#### [Task to complete]
Each line containing the string "Fructose" should be copied out of the entries.

(Data items)
* * * * * * *

## Reaction sequence 14
1) Chorismate <=> Prephenate (R01715, EC 5.4.99.5). Catalysed by chorismate mutase: I6I74_08800.
2) Prephenate => Phenylpyruvate. Prephenate <=> Phenylpyruvate + H2O + CO2 (R01373, EC 4.2.1.51). Catalysed by prephenate dehydratase: pheA (I6I74_04540).
3) Phenylpyruvate => L-Phenylalanine. L-Phenylalanine + 2-Oxoglutarate <=> Phenylpyruvate + L-Glutamate (R00694, EC 2.6.1.9). Catalysed by histidinol-phosphate aminotransferase: I6I74_01135, hisC.

## Reaction sequence 15
1) Chorismate => Prephenate. Reaction R01715 (I6I74_08800), as in step 1 of reaction sequence 14.
2) Prephenate => 3-(4-Hydroxyphenyl)pyruvate. Prephenate + NAD+ <=> 3-(4-Hydroxyphenyl)pyruvate + CO2 + NADH + H+ (R01728, EC 1.3.1.12). Catalysed by prephenate dehydrogenase: I6I74_06030.
3) 3-(4-Hydroxyphenyl)pyruvate => L-Tyrosine. L-Tyrosine + 2-Oxoglutarate <=> 3-(4-Hydroxyphenyl)pyruvate + L-Glutamate (R00734, EC 2.6.1.9). Catalysed by histidinol-phosphate aminotransferase: I6I74_01135, hisC.

## Reaction sequence 16
1) Pyruvate => (R)-2-Methylmalate. Reaction R07399. No gene of this genome is placed on this step.
2) (R)-2-Methylmalate => 2-Methylmaleate. (R)-2-Methylmalate <=> 2-Methylmaleate + H2O (R03896, EC 4.2.1.35). Catalysed by 3-isopropylmalate/(R)-2-methylmalate dehydratase large subunit: leuC (I6I74_10435); 3-isopropylmalate/(R)-2-methylmalate dehydratase small subunit: leuD (I6I74_10440).
3) 2-Methylmaleate => D-erythro-3-Methylmalate. 2-Methylmaleate + H2O <=> D-erythro-3-Methylmalate (R03898, EC 4.2.1.35). Catalysed by 3-isopropylmalate/(R)-2-methylmalate dehydratase large subunit: leuC; 3-isopropylmalate/(R)-2-methylmalate dehydratase small subunit: leuD.
4) D-erythro-3-Methylmalate => 2-Oxobutanoate. 2-Oxobutanoate + CO2 + NADH + H+ <=> D-erythro-3-Methylmalate + NAD+ (R00994, EC 1.1.1.85). Catalysed by 3-isopropylmalate dehydrogenase: I6I74_10340.

## Reaction sequence 17
1) L-Methionine => S-Adenosyl-L-methionine. Orthophosphate + Diphosphate + S-Adenosyl-L-methionine <=> ATP + L-Methionine + H2O (R00177, EC 2.5.1.6). Catalysed by S-adenosylmethionine synthetase: I6I74_11470.
2) S-Adenosyl-L-methionine => S-Adenosyl-L-homocysteine. Reaction R10404. No gene of this genome is placed on this step.
3) S-Adenosyl-L-homocysteine => S-Ribosyl-L-homocysteine. S-Adenosyl-L-homocysteine + H2O <=> S-Ribosyl-L-homocysteine + Adenine (R00194, EC 3.2.2.9). Catalysed by adenosylhomocysteine nucleosidase: I6I74_04165.
4) S-Ribosyl-L-homocysteine => L-Homocysteine. S-Ribosyl-L-homocysteine <=> (S)-4,5-Dihydroxypentane-2,3-dione + L-Homocysteine (R01291, EC 4.4.1.21). Catalysed by S-ribosylhomocysteine lyase: I6I74_06540.
5) L-Homocysteine => L-Cystathionine. Reaction R10305. No gene of this genome is placed on this step.
6) L-Cystathionine => L-Cysteine. Reaction R01001. No gene of this genome is placed on this step.

## Reaction sequence 18
1) D-Ribulose 5-phosphate + Formaldehyde <=> D-arabino-Hex-3-ulose 6-phosphate. Reaction R05338. No gene of this genome is placed on this step.
2) D-arabino-Hex-3-ulose 6-phosphate <=> D-Fructose 6-phosphate. Reaction R05339. No gene of this genome is placed on this step.
3) D-Fructose 6-phosphate <=> D-Fructose 1,6-bisphosphate. ATP + D-Fructose 6-phosphate <=> ADP + D-Fructose 1,6-bisphosphate (R00756, EC 2.7.1.11). Catalysed by ATP-dependent phosphofructokinase / diphosphate-dependent phosphofructokinase: I6I74_10235.
4) D-Fructose 1,6-bisphosphate <=> D-Glyceraldehyde 3-phosphate. D-Fructose 1,6-bisphosphate <=> Glycerone phosphate + D-Glyceraldehyde 3-phosphate (R01068, EC 4.1.2.13). Catalysed by fructose-bisphosphate aldolase, class II: fbaA (I6I74_04050).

* * * * * * *

#### [Response to the exercise]
2) D-arabino-Hex-3-ulose 6-phosphate <=> D-Fructose 6-phosphate. Reaction R05339. No gene of this genome is placed on this step.
3) D-Fructose 6-phosphate <=> D-Fructose 1,6-bisphosphate. ATP + D-Fructose 6-phosphate <=> ADP + D-Fructose 1,6-bisphosphate (R00756, EC 2.7.1.11). Catalysed by ATP-dependent phosphofructokinase / diphosphate-dependent phosphofructokinase: I6I74_10235.
4) D-Fructose 1,6-bisphosphate <=> D-Glyceraldehyde 3-phosphate. D-Fructose 1,6-bisphosphate <=> Glycerone phosphate + D-Glyceraldehyde 3-phosphate (R01068, EC 4.1.2.13). Catalysed by fructose-bisphosphate aldolase, class II: fbaA (I6I74_04050).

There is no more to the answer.